We assessed MSNA responses elicited by isocapnic hypoxia (10% O2 in N2) during baroreflex loading and unloading with phenylephrine and nitroprusside, respectively, in 19 healthy volunteers. The study was randomized and placebo-controlled.


Phenylephrine and nitroprusside increased and decreased, respectively, blood pressure during normoxia and hypoxia, whereas the reverse occurred for heart rate and MSNA (all P < 0.001 vs. placebo). As compared with normoxia, cardiac barosensitivity decreased during the infusion of placebo and nitroprusside in the presence of hypoxia, as well as sympathetic barosensitivity during the infusion of nitroprusside (all P < 0.05). Three patients even disclosed a reduction in arterial pressure, which became apparent at the third minute of hypoxia and worsened steadily thereafter (SBP: 91 ± 7 mmHg; DBP 47 ± 9 mmHg), in spite of a gradual rise in heart rate of 20 ± 4 bpm.
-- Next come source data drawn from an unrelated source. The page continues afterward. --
Nucleotide metabolism

Organism: Chara braunii
Source: Plant Reactome R-CBA-5655149; GO: nucleotide metabolic process (GO:0009117)

Inferred computationally, by protein orthology, from the curated rice pathway; names of forms and residue numbers follow that pathway's proteins.

Part of: Metabolism and regulation
Contains the pathways:
- PRPP biosynthesis I
- Ureide biosynthesis

Members (sub-pathways included) (6): CBR_g30467, CBR_g30589, CBR_g30957, CBR_g30958, CBR_g40427, CBR_g55240
15HPETUPKt: Transport of 15(S)-HPETE, Diffusion | 15(S)-HPETE [extracellular] -> 15(S)-HPETE [cytosol] | several | - | - | 17494091, 17164132, 8593700
5AOPt: Transport of 5-Amino-4-Oxopentanoate, Proton Symport | 5-aminolevulinate [cytosol] + 2 H+ [cytosol] <-> 2 H+ [extracellular] + 5-aminolevulinate [extracellular] | several | 3.1.1.4 | - | 11752223
5AOPt2: 5-Aminolevulinate Transport in via Proton Symport | H+ [extracellular] + 5-aminolevulinate [extracellular] -> 5-aminolevulinate [cytosol] + H+ [cytosol] | several | - | - | 21749716
C14770ATP: Transport of 11, 12-EET, FATP | 11,12-EET [cytosol] + ATP [cytosol] + H2O [cytosol] -> ADP [cytosol] + H+ [cytosol] + Pi [cytosol] + 11,12-EET [extracellular] | several | - | - | 23104810
C14770UPKt: Transport of 11, 12-EET, Diffusion | 11,12-EET [extracellular] -> 11,12-EET [cytosol] | several | - | - | 17494091, 17164132, 8593700
C14771ATP: Transport of 14, 15-EET, Active Transport | 14,15-EET [cytosol] + ATP [cytosol] + H2O [cytosol] -> ADP [cytosol] + H+ [cytosol] + Pi [cytosol] + 14,15-EET [extracellular] | several | - | - | 9831619, 5555776, 23104810
C14771UPKt: Transport of 14, 15-EET, Diffusion | 14,15-EET [extracellular] -> 14,15-EET [cytosol] | several | - | - | 17494091, 17164132, 8593700
CE1243ATP: Transport of 12S-HHT, FATP | 12(S)-HHT [cytosol] + ATP [cytosol] + H2O [cytosol] -> ADP [cytosol] + H+ [cytosol] + Pi [cytosol] + 12(S)-HHT [extracellular] | several | - | - | 24653705, 9831619, 5555776, 23104810
CE1243UPKt: Transport of 12S-HHT by Diffusion | 12(S)-HHT [extracellular] -> 12(S)-HHT [cytosol] | several | - | - | 17494091, 17164132, 8593700
CE2537ATP: Transport of 15-Hydroxy- (8Z, 11Z, 13E)-Eicosatrienoate, Active Transport | 15(S)-HETrE [cytosol] + ATP [cytosol] + H2O [cytosol] -> ADP [cytosol] + H+ [cytosol] + Pi [cytosol] + 15(S)-HETrE [extracellular] | several | - | - | 24653705, 9831619, 5555776, 23104810
CE2537ABCt: Transport of 15-Hydroxy- (8Z, 11Z, 13E)-Eicosatrienoate, Active | ATP [cytosol] + H2O [cytosol] + 15(S)-HETrE [extracellular] -> 15(S)-HETrE [cytosol] + ADP [cytosol] + H+ [cytosol] + Pi [cytosol] | several | - | slc27a6 or slc27a1a or slc27a4 | 16868315, 17901542, 17495600
CE7082ATP: Transport of 15(S)-HEPE, Active Transport | 15(S)-HEPE [cytosol] + ATP [cytosol] + H2O [cytosol] -> ADP [cytosol] + H+ [cytosol] + Pi [cytosol] + 15(S)-HEPE [extracellular] | several | - | - | 24653705, 9831619, 5555776, 23104810
CE7082UPKt: Transport of 15(S)-HEPE, Diffusion | 15(S)-HEPE [extracellular] -> 15(S)-HEPE [cytosol] | several | - | - | 17494091, 17164132, 8593700
CE7172ATP: Transport of 14, 15-DIHETE, Active Transport | 14,15-DiHETE [cytosol] + ATP [cytosol] + H2O [cytosol] -> ADP [cytosol] + H+ [cytosol] + Pi [cytosol] + 14,15-DiHETE [extracellular] | several | - | - | 24653705, 9831619, 5555776, 23104810
CE7172UPKt: Transport of 14, 15-DIHETE, Diffusion | 14,15-DiHETE [extracellular] -> 14,15-DiHETE [cytosol] | several | - | - | 17494091, 17164132, 8593700
HC02194te: Transport of Bile Acid, Ursodeoxycholate, Active Transport | ATP [cytosol] + H2O [cytosol] + ursodeoxycholate [cytosol] -> ADP [cytosol] + H+ [cytosol] + Pi [cytosol] + ursodeoxycholate [extracellular] | several | - | LOC103389468 or LOC103391835 or LOC103389889 or LOC103389776 | 19498215
UDCHOLt2: Ursodeoxycholic acid transport via sodium cotransport | 2 Na+ [extracellular] + ursodeoxycholate [extracellular] -> 2 Na+ [cytosol] + ursodeoxycholate [cytosol] | several | - | slc10a1 or slc10a2 | 25210150, 26579438
Nutrient uptake > metal homeostasis > iron
Trifolium pratense, MapMan bin assignment (PLAZA 5.0)

Identifier: 25.4.2
Parent terms: is a Nutrient uptake > metal homeostasis
Child terms with annotated genes: Nutrient uptake > metal homeostasis > iron > regulation (28); Nutrient uptake > metal homeostasis > iron > chelation-based strategy uptake (18); Nutrient uptake > metal homeostasis > iron > iron storage (7); Nutrient uptake > metal homeostasis > iron > long-distance iron transport (8)

Nutrient uptake > metal homeostasis > iron > regulation (28):
- TPR.G5297
- TPR.G22418
- TPR.G19155
- TPR.G16885
- TPR.G32141
- TPR.G19138
- TPR.G22425
- TPR.G26013
- TPR.G36836
- TPR.G22722
- TPR.G22422
- TPR.G34729
- TPR.G17435
- TPR.G22430
- TPR.G36845
- TPR.G25926
- TPR.G28211
- TPR.G38701
- TPR.G26014
- TPR.G17152
- TPR.G30800
- TPR.G15864
- TPR.G22424
- TPR.G21029
- TPR.G22421
- TPR.G32705
- TPR.G15369
- TPR.G32716

Nutrient uptake > metal homeostasis > iron > chelation-based strategy uptake (18):
TPR.G1661, TPR.G27254, TPR.G16256, TPR.G8563, TPR.G3062, TPR.G19879, TPR.G18508, TPR.G19884, TPR.G29758, TPR.G33647, TPR.G24524, TPR.G9399, TPR.G2589, TPR.G18846, TPR.G36073, TPR.G34811, TPR.G1952, TPR.G18471

Nutrient uptake > metal homeostasis > iron > iron storage (7):
TPR.G19268, TPR.G30564, TPR.G33758, TPR.G37743, TPR.G38400, TPR.G5214, TPR.G6612

Nutrient uptake > metal homeostasis > iron > long-distance iron transport (8):
- TPR.G6831
- TPR.G2457
- TPR.G5208
- TPR.G38131
- TPR.G18692
- TPR.G29929
- TPR.G1843
- TPR.G12151
Teichoic acid biosynthesis - Candidatus Bipolaricaulis sibiricus
KEGG pathway bih00552
Organism: Candidatus Bipolaricaulis sibiricus (Prokaryotes > Bacteria > Bacteria incertae sedis > Bipolaricaulis)
Class: Metabolism > Glycan biosynthesis and metabolism

Reactions
  di-trans,poly-cis-Undecaprenyl diphosphate => di-trans,poly-cis-Undecaprenyl phosphate. di-trans,poly-cis-Undecaprenyl diphosphate + H2O <=> di-trans,poly-cis-Undecaprenyl phosphate + Orthophosphate (R05627, EC 3.6.1.27). Catalysed by undecaprenyl-diphosphatase: BIP78_0882.
  UDP-D-glucose + 1,2-Diacyl-sn-glycerol => alpha-Glc-DAG. UDP-D-glucose + 1,2-Diacyl-sn-glycerol <=> UDP + alpha-Glc-DAG (R12902, EC 2.4.1.337). Catalysed by 1,2-diacylglycerol 3-alpha-glucosyltransferase: BIP78_1417.

Other genes on the map
  BIP78_0634: hypothetical protein [K01005; EC 2.7.8.-]
Fructose and mannose metabolism in Prevotellaceae bacterium Marseille P2826
Subsystem of AGORA2 Prevotellaceae bacterium Marseille P2826, a genome-scale metabolic model of Prevotellaceae bacterium Marseille P2826, version 2.01. It holds 7 reactions and 7 genes.
Reactions are grouped by the subsystem they have in other AGORA2 strains.

1. D-Fructose 1-Phosphate D-Glyceraldehyde-3-Phosphate-Lyase, EC 4.1.2.13
   D-Fructose 1-phosphate ⇌ Dihydroxyacetone phosphate + D-Glyceraldehyde  (cytoplasm)
   Genes: BQ2633_RS00910
   Rhea 30854; KEGG R02568; MetaNetX MNXR99460

2. Hexokinase (D-Fructose:ATP), EC 2.7.1.1, 2.7.1.4
   ATP + D-Fructose → ADP + D-Fructose 6-phosphate + H+  (cytoplasm)
   Genes: BQ2633_RS02285
   KEGG R00867; MetaNetX MNXR100614

3. Mannose-6-Phosphate Isomerase, EC 5.3.1.8
   D-Mannose 6-phosphate ⇌ D-Fructose 6-phosphate  (cytoplasm)
   Genes: BQ2633_RS03675
   KEGG R01819; MetaNetX MNXR101382

4. mannose-1-phosphate guanylyltransferase, EC 2.7.7.13
   GTP + H+ + D-Mannose 1-phosphate → GDP-alpha-D-mannose(2-) + Diphosphate  (cytoplasm)
   Genes: BQ2633_RS10860
   Rhea 15232; KEGG R00885; MetaNetX MNXR101375

5. Mannose-1-Phosphate Guanylyltransferase (GDP), EC 2.7.7.22
   GDP + H+ + D-Mannose 1-phosphate → GDP-alpha-D-mannose(2-) + phosphate  (cytoplasm)
   Genes: BQ2633_RS05150 or BQ2633_RS10860
   Rhea 12908; KEGG R00883; MetaNetX MNXR101376

6. Alpha-galactosidase (EC 3.2.1.22)
   H2O + mannotriose (beta-1,4) ⇌ D-Galactose + Melibiose  (cytoplasm)
   Genes: BQ2633_RS08250
   MetaNetX MNXR79744

7. Phosphomannomutase, EC 5.4.2.8
   D-Mannose 1-phosphate ⇌ D-Mannose 6-phosphate  (cytoplasm)
   Genes: BQ2633_RS05050
   Rhea 11143; KEGG R01818; MetaNetX MNXR101729
Ribonucleoside-diphosphate reductase large subunit (Ribonucleoside-diphosphate reductase subunit M2, Rrm2, UniProt Q4KLN6)

Organism: Rattus norvegicus
Cofactors: 2 Fe2+
EC: 1.17.4.1

Function
Provides the precursors necessary for DNA synthesis. Catalyzes the biosynthesis of deoxyribonucleotides from the corresponding ribonucleotides (By similarity). Inhibits Wnt signaling (By similarity).

Reactions catalysed
CDP + thioredoxin disulfide + Water => dCDP + thioredoxin
Uridine 5'-diphosphate + Thioredoxin disulfide + Water => dUDP + Thioredoxin
One subsystem of AGORA2 Lactobacillus hilgardii ATCC 8290, a genome-scale metabolic model of Lactobacillus hilgardii ATCC 8290, version 2.01: 141 reactions and 22 genes (part 1 of 2).
Reactions are grouped by the subsystem they have in other AGORA2 strains.

1. 1,3-propanediol dehydrogenase, reversible, EC 1.1.1.202
   3-Hydroxypropanal + proton + Nicotinamide adenine dinucleotide - reduced <-> Propane-1,3-diol + Nicotinamide adenine dinucleotide  (cytoplasm)
   Genes: 525327.3.peg.1933
   MetaNetX MNXR7174

2. 14-methyl-hexa-decanoyl-ACP[acyl-carrier-protein] transferase, EC 2.3.1.180
   14-methyl-hexa-decanoyl-ACP + Coenzyme A <-> acyl carrier protein + fa12coa,Anteiso-C17:0 CoA Anteisoheptadecanoyl-CoA  (cytoplasm)
   Genes: 525327.3.peg.1615
   MetaNetX MNXR53361

3. 2-methylbutanoyl-CoA[acyl-carrier-protein] transferase, EC 2.3.1.180
   2-methylbutanoyl-CoA(4-) + acyl carrier protein <-> 2-methylbutanoyl-ACP,2-methylbutyryl-ACP + Coenzyme A  (cytoplasm)
   Genes: 525327.3.peg.1615
   MetaNetX MNXR53357

4. 12-methyl-tetra-decanoyl-ACP[acyl-carrier-protein] transferase, EC 2.3.1.180
   12-methyl-tetra-decanoyl-ACP + Coenzyme A <-> acyl carrier protein + fa4coa,Anteiso-C15:0 CoA Anteisopentadecanoyl-CoA  (cytoplasm)
   Genes: 525327.3.peg.1615
   MetaNetX MNXR53360

5. 2-methylpropionyl-CoA[acyl-carrier-protein] transferase, EC 2.3.1.180
   acyl carrier protein + isobutyryl-CoA(4-) <-> 2-methylpropionyl-ACP,isobutyryl-ACP + Coenzyme A  (cytoplasm)
   Genes: 525327.3.peg.1615
   MetaNetX MNXR53359

6. 14-methyl-pentadecanoyl-ACP[acyl-carrier-protein] transferase, EC 2.3.1.180
   14-methyl-pentadecanoyl-ACP + Coenzyme A <-> acyl carrier protein + fa6coa,Iso-C16:0 CoA Isohexadecanoyl-CoA  (cytoplasm)
   Genes: 525327.3.peg.1615
   MetaNetX MNXR53365

7. 15-methyl-hexa-decanoyl-ACP[acyl-carrier-protein] transferase, EC 2.3.1.180
   15-methyl-hexa-decanoyl-ACP + Coenzyme A <-> acyl carrier protein + fa11coa, Iso-C17:0 CoA Isoheptadecanoyl-CoA  (cytoplasm)
   Genes: 525327.3.peg.1615
   MetaNetX MNXR53363

8. 13-methyl-tetra-decanoyl-ACP[acyl-carrier-protein] transferase, EC 2.3.1.180
   13-methyl-tetra-decanoyl-ACP + Coenzyme A <-> acyl carrier protein + fa3coa,Iso-C15:0 CoA Isopentadecanoyl-CoA  (cytoplasm)
   Genes: 525327.3.peg.1615
   MetaNetX MNXR53362

9. 12-methyl-tridecanoyl-ACP[acyl-carrier-protein] transferase, EC 2.3.1.180
   12-methyl-tridecanoyl-ACP + Coenzyme A <-> acyl carrier protein + fa1coa,Iso-C14:0 CoA Isotetradecanoyl-CoA  (cytoplasm)
   Genes: 525327.3.peg.1615
   MetaNetX MNXR53364

10. 3-methylbutanoyl-CoA[acyl-carrier-protein] transferase, EC 2.3.1.180
   acyl carrier protein + Isovaleryl-CoA <-> 3-methylbutanoyl-ACP,isovaleryl-ACP + Coenzyme A  (cytoplasm)
   Genes: 525327.3.peg.1615
   MetaNetX MNXR53358

11. hexadecanoyl-ACP[acyl-carrier-protein] transferase, EC 2.3.1.180
   Coenzyme A + Palmitoyl-ACP (n-C16:0ACP) <-> acyl carrier protein + Palmitoyl-CoA (n-C16:0CoA)  (cytoplasm)
   Genes: 525327.3.peg.1615
   MetaNetX MNXR78083

12. stearyl-ACP[acyl-carrier-protein] transferase, EC 2.3.1.180
   Coenzyme A + Octadecanoyl-ACP (n-C18:0ACP) <-> acyl carrier protein + Stearoyl-CoA (n-C18:0CoA)  (cytoplasm)
   Genes: 525327.3.peg.1615
   MetaNetX MNXR53368

13. tetradecanoyl-ACP[acyl-carrier-protein] transferase, EC 2.3.1.180
   Coenzyme A + Myristoyl-ACP (n-C14:0ACP) <-> acyl carrier protein + Tetradecanoyl-CoA (n-C14:0CoA)  (cytoplasm)
   Genes: 525327.3.peg.1615
   MetaNetX MNXR53366

14. myristoyl-1-acylglycerol-3-phosphate O-acyltransferase, EC 2.3.1.51
   1-tetradecanoyl-sn-glycerol 3-phosphate + Tetradecanoyl-CoA (n-C14:0CoA) -> Coenzyme A + 1,2-ditetradecanoyl-sn-glycerol 3-phosphate  (cytoplasm)
   Genes: 525327.3.peg.1248
   MetaNetX MNXR94333

15. CDP-diacylglycerol synthetase (n-C14:0), EC 2.7.7.41
   CTP + proton + 1,2-ditetradecanoyl-sn-glycerol 3-phosphate -> CDP-1,2-ditetradecanoylglycerol + Diphosphate  (cytoplasm)
   Genes: 525327.3.peg.1259
   MetaNetX MNXR82152

16. Phosphatidylglycerol synthase (n-C14:0), EC 2.7.8.5
   CDP-1,2-ditetradecanoylglycerol + Glycerol 3-phosphate -> CMP + proton + Phosphatidylglycerophosphate (ditetradecanoyl, n-C14:0)  (cytoplasm)
   Genes: 525327.3.peg.1198
   MetaNetX MNXR69693

17. stearoyl-1-acylglycerol-3-phosphate O-acyltransferase, EC 2.3.1.51
   1-octadecanoyl-sn-glycerol 3-phosphate + Stearoyl-CoA (n-C18:0CoA) -> Coenzyme A + 1,2-dioctadecanoyl-sn-glycerol 3-phosphate  (cytoplasm)
   Genes: 525327.3.peg.1248
   MetaNetX MNXR94334

18. CDP-diacylglycerol synthetase (n-C18:0), EC 2.7.7.41
   CTP + proton + 1,2-dioctadecanoyl-sn-glycerol 3-phosphate -> CDP-1,2-dioctadecanoylglycerol + Diphosphate  (cytoplasm)
   Genes: 525327.3.peg.1259
   MetaNetX MNXR82154

19. Phosphatidylglycerol synthase (n-C18:0), EC 2.7.8.5
   CDP-1,2-dioctadecanoylglycerol + Glycerol 3-phosphate -> CMP + proton + Phosphatidylglycerophosphate (dioctadecanoyl, n-C18:0)  (cytoplasm)
   Genes: 525327.3.peg.1198
   MetaNetX MNXR69698

20. palmitoyl-1-acylglycerol-3-phosphate O-acyltransferase, EC 2.3.1.51
   1-hexadecanoyl-sn-glycerol 3-phosphate + Palmitoyl-CoA (n-C16:0CoA) -> Coenzyme A + 1,2-dihexadecanoyl-sn-glycerol 3-phosphate  (cytoplasm)
   Genes: 525327.3.peg.1248
   MetaNetX MNXR94332

21. CDP-diacylglycerol synthetase (n-C16:0), EC 2.7.7.41
   CTP + proton + 1,2-dihexadecanoyl-sn-glycerol 3-phosphate -> CDP-1,2-dihexadecanoylglycerol + Diphosphate  (cytoplasm)
   Genes: 525327.3.peg.1259
   MetaNetX MNXR82153

22. Phosphatidylglycerol synthase (n-C16:0), EC 2.7.8.5
   CDP-1,2-dihexadecanoylglycerol + Glycerol 3-phosphate -> CMP + proton + Phosphatidylglycerophosphate (dihexadecanoyl, n-C16:0)  (cytoplasm)
   Genes: 525327.3.peg.1198
   MetaNetX MNXR69695

23. isotetradecanoyl-1-acylglycerol-3-phosphate O-acyltransferase, EC 2.3.1.51
   1-isotetradecanoyl-sn-glycerol 3-phosphate (12-methyl-tridecanoyl, iso-C14) + fa1coa,Iso-C14:0 CoA Isotetradecanoyl-CoA -> Coenzyme A + proton + 1,2-diisotetradecanoyl-sn-glycerol 3-phosphate (12-methyl-tridecanoyl, iso-C14)  (cytoplasm)
   Genes: 525327.3.peg.1248
   MetaNetX MNXR28673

Changes in baroreceptor loading conditions did not affect ventilation during normoxia and hypoxia.


Cardiac and sympathetic baroreceptor sensitivity decrease during baroreceptor unloading in the presence of peripheral chemoreceptor activation. Normal humans have limited reflex capabilities to sustain simultaneous reductions in oxygen and pressure, and may experience hemodynamic instability episodes in such condition.